Les soupçons se sont accrus lorsque le parquet a présenté le témoignage du témoin protégé n°7 devant le tribunal de garantie de Santiago. Le témoin déclare que c’est Diosdado Cabello, ministre vénézuélien de l’Intérieur, de la Justice et de la Paix, qui a ordonné l’enlèvement au Chili – donnant directement l’ordre à Enfant Guerrero, le leader absolu du Train Aragua, avec l'aide préalable dans la planification du leader du DAE, Granko Arteaga.


Réponse du gouvernement vénézuélien
Le gouvernement vénézuélien a catégoriquement nié toute implication – un schéma constant dans des cas précédents où des dissidents vénézuéliens à l’étranger ont été attaqués ou tués. La stratégie du gouvernement semble se concentrer sur un déni catégorique indépendamment des preuves, tirant parti de la difficulté de prouver définitivement le parrainage de l’État dans les cas où la sécurité opérationnelle empêche une documentation claire des relations de commandement et de contrôle.

La réponse du Venezuela aux expulsions chiliennes de personnel diplomatique comprenait des mesures réciproques contre les diplomates chiliens, détériorant encore davantage les relations bilatérales. Cette affaire transforme une tombe publique en un message politique qui sert d'avertissement à quiconque veut s'opposer au régime vénézuélien.
Conclusion
L’assassinat de Ronald Ojeda Moreno représente l’un des cas les plus éhontés de répression transnationale parrainée par l’État vénézuélien documenté au 21e siècle. L’opération – orchestrée depuis Caracas, exécutée par l’intermédiaire d’une organisation terroriste désignée et menée sur le sol chilien contre un réfugié reconnu – démontre que le régime de Maduro ne considère aucune frontière comme un obstacle pour faire taire la dissidence.
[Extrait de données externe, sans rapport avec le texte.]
Carbohydrate-active enzymes of one genome, by CAZy family (locus or protein name [GenBank protein]).
Glycoside Hydrolases (GH) in 38 proteins; GlycosylTransferases (GT) in 40 proteins; Polysaccharide Lyases (PL) in 3 proteins; Carbohydrate Esterases (CE) in 4 proteins; Auxiliary Activitys (AA) in 1 proteins; Carbohydrate-Binding Modules (CBM) in 7 proteins

GH3 (3): PSH96_07390 (BglX) [WLH86267.1]; PSH96_08195 (NagZ) [WLH86422.1]; PSH96_05680 (fragment) [WLH87647.1]
GH13 (5): PSH96_14950 (TreS) [WLH82144.1]; PSH96_23560 (TreC) [WLH83765.1]; PSH96_15145 [WLH82180.1]; PSH96_13385 [WLH87395.1]; PSH96_13390 (TreS) [WLH87396.1]
GH15 (1): PSH96_10185 [WLH86787.1]
GH17 (1): PSH96_09250 [WLH86620.1]
GH17+GT2 (1): PSH96_06675 [WLH86127.1]
GH19 (3): PSH96_16670 [WLH82474.1]; PSH96_06370 [WLH86067.1]; PSH96_06230 [WLH87650.1]
GH23 (4): PSH96_23540 (MltF) [WLH83761.1]; PSH96_08735 [WLH86523.1]; PSH96_08130 [WLH86409.1]; PSH96_21290 [WLH83343.1]
GH23+CBM50+CBM50 (1): PSH96_12255 [WLH87178.1]
GH25 (1): PSH96_18645 [WLH82846.1]
GH33 (1): PSH96_23835 [WLH83812.1]
GH39 (1): PSH96_10105 [WLH86773.1]
GH50 (1): PSH96_07030 [WLH86196.1]
GH73 (1): PSH96_20470 (FlgJ) [WLH83183.1]
GH77 (1): PSH96_15140 (MalQ) [WLH82179.1]
GH102 (1): PSH96_27230 [WLH84444.1]
GH103 (2): PSH96_25420 [WLH84108.1]; PSH96_25455 (MltB) [WLH84114.1]
GH186 (2): PSH96_01920 [WLH85221.1]; PSH96_06470 [WLH86086.1]
GHnc (4): PSH96_10615 [WLH86870.1]; PSH96_12035 [WLH87134.1]; PSH96_21810 (MltG) [WLH83438.1]; PSH96_25450 [WLH84113.1]
GT2 (12): PSH96_20950 (fragment) [WLH83276.1]; PSH96_21010 [WLH83288.1]; PSH96_20960 [WLH83278.1]; PSH96_05090 (Alg8) [WLH85821.1]; PSH96_20965 [WLH83279.1]; PSH96_10125 [WLH86777.1]; PSH96_02215 [WLH85278.1]; PSH96_02450 [WLH85324.1]; PSH96_15175 [WLH82186.1]; PSH96_20945 [WLH83275.1]; PSH96_00810 (PgaC) [WLH85018.1]; PSH96_14350 (ArnC) [WLH87581.1]
GT4 (8): PSH96_02425 [WLH85319.1]; PSH96_08595 [WLH86496.1]; PSH96_10110 [WLH86774.1]; PSH96_24085 [WLH83860.1]; PSH96_10095 [WLH86771.1]; PSH96_02385 [WLH85311.1]; PSH96_02445 [WLH85323.1]; PSH96_10100 [WLH86772.1]
GT5 (1): PSH96_15130 (GlgA) [WLH82177.1]
GT9 (2): PSH96_02380 (WaaC) [WLH85310.1]; PSH96_02375 (WaaF) [WLH85309.1]
GT19 (1): PSH96_06790 (LpxB) [WLH86149.1]
GT28 (1): PSH96_04875 (MurG) [WLH85778.1]
GT30 (1): PSH96_02500 (WaaA) [WLH85334.1]
GT35 (1): PSH96_01805 [WLH85199.1]
GT51 (4): PSH96_24425 (MrcB) [WLH83919.1]; PSH96_27565 (MtgA) [WLH84511.1]; PSH96_29305 (PbpC) [WLH84841.1]; PSH96_02080 [WLH85252.1]
GT83 (2): PSH96_18385 (ArnT) [WLH82800.1]; PSH96_14365 (ArnT) [WLH87584.1]
GT104 (1): PSH96_08855 (EarP) [WLH86545.1]
GT119 (2): PSH96_04870 (FtsW) [WLH85777.1]; PSH96_25460 (RodA) [WLH87772.1]
GT121 (1): PSH96_02455 [WLH85325.1]
GTnc (2): PSH96_12290 [WLH87184.1]; PSH96_13315 [WLH87381.1]
PL5 (1): PSH96_05060 [WLH85815.1]
PL7 (1): PSH96_27150 [WLH84428.1]
PL12 (1): PSH96_08600 [WLH86497.1]
CE4 (1): PSH96_19995 (PuuE) [WLH83092.1]
CE4+GH153 (1): PSH96_00805 (PgaB) [WLH85017.1]
CE9 (1): PSH96_23490 (NagA) [WLH83752.1]
CE11 (1): PSH96_04905 (LpxC) [WLH85784.1]
AA10 (1): PSH96_13455 [WLH87409.1]
CBM48+GH13 (3): PSH96_15135 (TreZ) [WLH82178.1]; PSH96_15155 (GlgX) [WLH82182.1]; PSH96_13395 (GlgB) [WLH87397.1]
CBM50 (3): PSH96_06875 [WLH86165.1]; PSH96_02640 [WLH85361.1]; PSH96_01420 (LysM) [WLH85127.1]

Together, these records describe Pseudomonas sp. FP2338.
Further reactions
  Methanethiol => L-Methionine. O-Acetyl-L-homoserine + Methanethiol <=> L-Methionine + Acetate (R00651, EC 2.5.1.49). Catalysed by O-acetylhomoserine (thiol)-lyase: EV46_03620.
  S-Adenosyl-L-methionine => N-Acyl-L-homoserine lactone + 5'-Methylthioadenosine. Acyl-[acyl-carrier protein] + S-Adenosyl-L-methionine <=> Acyl-carrier protein + 5'-Methylthioadenosine + N-Acyl-L-homoserine lactone (R08940, EC 2.3.1.184). Catalysed by acyl homoserine lactone synthase: EV46_00540.
  1,2-Dihydroxy-5-(methylthio)pent-1-en-3-one => 3-(Methylthio)propanoate. 1,2-Dihydroxy-5-(methylthio)pent-1-en-3-one + Oxygen <=> 3-(Methylthio)propanoate + Formate + CO (R07363, EC 1.13.11.53). Catalysed by 1,2-dihydroxy-3-keto-5-methylthiopentene dioxygenase: EV46_14760, EV46_17255.
  L-Homocysteine => L-Methionine. S-Methyl-L-methionine + L-Homocysteine <=> 2 L-Methionine (R11063, EC 2.1.1.10). Catalysed by homocysteine S-methyltransferase: EV46_13690.
  L-Homoserine => O-Acetyl-L-homoserine. Acetyl-CoA + L-Homoserine <=> CoA + O-Acetyl-L-homoserine (R01776, EC 2.3.1.31). Catalysed by homoserine O-acetyltransferase/O-succinyltransferase: EV46_02070; homoserine O-succinyltransferase/O-acetyltransferase: EV46_19830.
  O-Acetyl-L-homoserine => L-Homocysteine. O-Acetyl-L-homoserine + Hydrogen sulfide <=> L-Homocysteine + Acetate (R01287, EC 2.5.1.49). Catalysed by O-acetylhomoserine (thiol)-lyase: EV46_03620.
  O-Acetyl-L-homoserine => L-Homocysteine. O-Acetyl-L-homoserine + Thiosulfate + Thioredoxin + H+ <=> L-Homocysteine + Sulfite + Thioredoxin disulfide + Acetate (R02026). Catalysed by cystathionine gamma-synthase: EV46_21245; O-acetylhomoserine (thiol)-lyase: EV46_03620.
  O-Acetyl-L-homoserine => L-Cystathionine. O-Acetyl-L-homoserine + L-Cysteine <=> L-Cystathionine + Acetate (R03217, EC 2.5.1.48). Catalysed by cystathionine gamma-synthase: EV46_21245.
  O-Succinyl-L-homoserine => 2-Oxobutanoate. O-Succinyl-L-homoserine + H2O <=> 2-Oxobutanoate + Succinate + Ammonia (R00999, EC 2.5.1.48). Catalysed by cystathionine gamma-synthase: EV46_21245.
  2-Oxobutanoate <=> (S)-2-Aminobutanoate. (S)-2-Aminobutanoate + 2-Oxoglutarate <=> 2-Oxobutanoate + L-Glutamate (R10991, EC 2.6.1.42). Catalysed by branched-chain amino acid aminotransferase: EV46_14690, EV46_21085.
  (S)-2-Aminobutanoate => gamma-L-Glutamyl-L-2-aminobutyrate. ATP + L-Glutamate + (S)-2-Aminobutanoate <=> ADP + Orthophosphate + gamma-L-Glutamyl-L-2-aminobutyrate (R10993, EC 6.3.2.2). Catalysed by glutamate---cysteine ligase: EV46_16735.
  O-Succinyl-L-homoserine => L-Homocysteine. O-Succinyl-L-homoserine + Hydrogen sulfide <=> L-Homocysteine + Succinate (R01288, EC 2.5.1.48). Catalysed by cystathionine gamma-synthase: EV46_21245.
  L-Cysteine <=> Pyruvate. L-Cysteine + H2O <=> Hydrogen sulfide + Pyruvate + Ammonia (R00782, EC 4.4.1.13, 4.4.1.28). Catalysed by cysteine-S-conjugate beta-lyase: EV46_01895; L-cysteine desulfidase: EV46_05825.
  3-Sulfino-L-alanine => 3-Sulfinylpyruvate. 3-Sulfino-L-alanine + 2-Oxoglutarate <=> 3-Sulfinylpyruvate + L-Glutamate (R02619, EC 2.6.1.1). Catalysed by aspartate aminotransferase: EV46_22325; aspartate aminotransferase: EV46_12280.
  Mercaptopyruvate => Pyruvate. Mercaptopyruvate + Thioredoxin <=> Hydrogen sulfide + Pyruvate + Thioredoxin disulfide (R03105, EC 2.8.1.2). Catalysed by thiosulfate/3-mercaptopyruvate sulfurtransferase: sseA (EV46_15995).
  L-Cysteine <=> Mercaptopyruvate. L-Cysteine + 2-Oxoglutarate <=> Mercaptopyruvate + Glutamate (R00896, EC 2.6.1.1). Catalysed by aspartate aminotransferase: EV46_22325; aspartate aminotransferase: EV46_12280.
  L-Cysteate <=> 3-Sulfopyruvate. L-Cysteate + 2-Oxoglutarate <=> 3-Sulfopyruvate + L-Glutamate (R02433, EC 2.6.1.1). Catalysed by aspartate aminotransferase: EV46_22325; aspartate aminotransferase: EV46_12280.
  L-Cysteate => HSO3- + Pyruvate. L-Cysteate + H2O <=> Pyruvate + HSO3- + Ammonia (R07634, EC 4.4.1.25). Catalysed by L-cysteate sulfo-lyase: EV46_07745.
  L-Cysteine <=> D-Cysteine (R00903, EC 5.1.1.10). Catalysed by amino-acid racemase: EV46_06505.
  L-Cystine => Thiocysteine. L-Cystine + H2O <=> Pyruvate + Ammonia + Thiocysteine (R02408, EC 4.4.1.13). Catalysed by cysteine-S-conjugate beta-lyase: EV46_01895.
  O-Phospho-L-serine => L-Cysteine. O-Phospho-L-serine + Hydrogen sulfide <=> L-Cysteine + Orthophosphate (R07274, EC 2.5.1.47). Catalysed by cysteine synthase: EV46_04120, EV46_05825.
  L-Methionine S-oxide => L-Methionine. L-Methionine + Thioredoxin disulfide + H2O <=> L-Methionine S-oxide + Thioredoxin (R02025, EC 1.8.4.14). Catalysed by L-methionine (R)-S-oxide reductase: EV46_11850.
  (2R)-3-Sulfolactate <=> 3-Sulfopyruvate. (2R)-3-Sulfolactate + NAD+ <=> 3-Sulfopyruvate + NADH + H+ (R07136, EC 1.1.1.37). Catalysed by malate dehydrogenase: EV46_02950.
  D-Cysteate + H2O <=> Pyruvate + HSO3- + Ammonia (R13759). Catalysed by L-cysteate sulfo-lyase: EV46_07745.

La reconstitution de l'affaire, depuis la géolocalisation du lieu de l'enlèvement jusqu'à l'identification du lieu de dissimulation du corps grâce à l'analyse d'images aériennes, souligne le pouvoir des enquêtes open source pour obtenir des comptes là où les canaux officiels échouent. La chaîne de preuves reliant Diosdado Cabello, Granko Arteaga du DAE et les agents du Tren de Aragua illustre l’infrastructure hybride de répression étatique-criminelle qui caractérise la gouvernance autoritaire au Venezuela.
Note de l'enquêteur
Ce rapport est entièrement basé sur des renseignements open source (OSINT). Aucune information classifiée n’a été consultée. Aucune source confidentielle n’a été utilisée. Tout ce qui est documenté ici est accessible au public – si vous savez où chercher.
Le lieu de la découverte du corps – non officiellement divulgué par les autorités chiliennes – a été identifié grâce à une analyse open source d'images de drones et à la couverture médiatique du site de fouilles. Coordonnées : 33°31'38"S 70°45'26"W (vérifiées via les images Google Earth du 30 mars 2024).
La chaîne de preuves reliant le DAE, Diosdado Cabello et le Tren de Aragua émerge entièrement des procédures judiciaires, des déclarations du procureur et des documents judiciaires ouverts – et non de renseignements classifiés.